#### What to produce:
Read the data below line by line and copy each one with "sapiens" in it.

#### Records for the exercise:
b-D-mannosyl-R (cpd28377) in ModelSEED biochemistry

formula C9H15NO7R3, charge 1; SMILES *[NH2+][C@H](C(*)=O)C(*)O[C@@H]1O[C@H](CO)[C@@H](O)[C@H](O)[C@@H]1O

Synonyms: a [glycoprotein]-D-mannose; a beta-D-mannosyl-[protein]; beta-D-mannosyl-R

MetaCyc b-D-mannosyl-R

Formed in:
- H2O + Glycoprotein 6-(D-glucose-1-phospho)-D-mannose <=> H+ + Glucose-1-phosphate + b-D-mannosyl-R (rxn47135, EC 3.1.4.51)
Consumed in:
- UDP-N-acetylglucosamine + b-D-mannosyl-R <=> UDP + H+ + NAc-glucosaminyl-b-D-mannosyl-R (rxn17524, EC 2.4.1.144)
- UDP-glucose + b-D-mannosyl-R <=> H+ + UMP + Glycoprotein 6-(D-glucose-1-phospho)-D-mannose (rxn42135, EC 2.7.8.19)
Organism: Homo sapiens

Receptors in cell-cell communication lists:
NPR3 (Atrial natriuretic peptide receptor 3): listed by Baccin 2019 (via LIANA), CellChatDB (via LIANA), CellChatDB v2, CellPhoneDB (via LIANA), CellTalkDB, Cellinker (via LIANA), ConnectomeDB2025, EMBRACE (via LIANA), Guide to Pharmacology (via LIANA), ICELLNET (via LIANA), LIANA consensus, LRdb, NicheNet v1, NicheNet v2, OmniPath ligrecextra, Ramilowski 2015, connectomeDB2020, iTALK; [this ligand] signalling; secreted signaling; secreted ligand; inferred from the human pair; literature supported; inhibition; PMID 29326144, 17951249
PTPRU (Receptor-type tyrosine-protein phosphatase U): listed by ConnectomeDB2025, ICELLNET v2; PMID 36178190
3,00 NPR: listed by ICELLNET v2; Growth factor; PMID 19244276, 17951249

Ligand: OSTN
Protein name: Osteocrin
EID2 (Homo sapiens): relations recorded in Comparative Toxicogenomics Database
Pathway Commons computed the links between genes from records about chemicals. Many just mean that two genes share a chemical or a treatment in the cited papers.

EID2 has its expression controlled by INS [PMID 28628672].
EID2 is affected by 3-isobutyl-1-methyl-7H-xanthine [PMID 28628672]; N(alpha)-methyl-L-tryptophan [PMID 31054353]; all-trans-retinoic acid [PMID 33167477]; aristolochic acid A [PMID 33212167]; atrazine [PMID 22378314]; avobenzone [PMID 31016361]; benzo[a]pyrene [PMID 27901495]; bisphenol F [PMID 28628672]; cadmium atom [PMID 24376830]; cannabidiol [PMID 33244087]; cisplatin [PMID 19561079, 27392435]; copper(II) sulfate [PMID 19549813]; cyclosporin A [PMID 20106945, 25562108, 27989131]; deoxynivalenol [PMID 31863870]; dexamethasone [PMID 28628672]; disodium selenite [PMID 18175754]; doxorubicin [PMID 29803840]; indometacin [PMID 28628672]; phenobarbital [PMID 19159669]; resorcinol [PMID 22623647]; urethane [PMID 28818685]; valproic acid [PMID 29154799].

#### Output for this task:
Organism: Homo sapiens
EID2 (Homo sapiens): relations recorded in Comparative Toxicogenomics Database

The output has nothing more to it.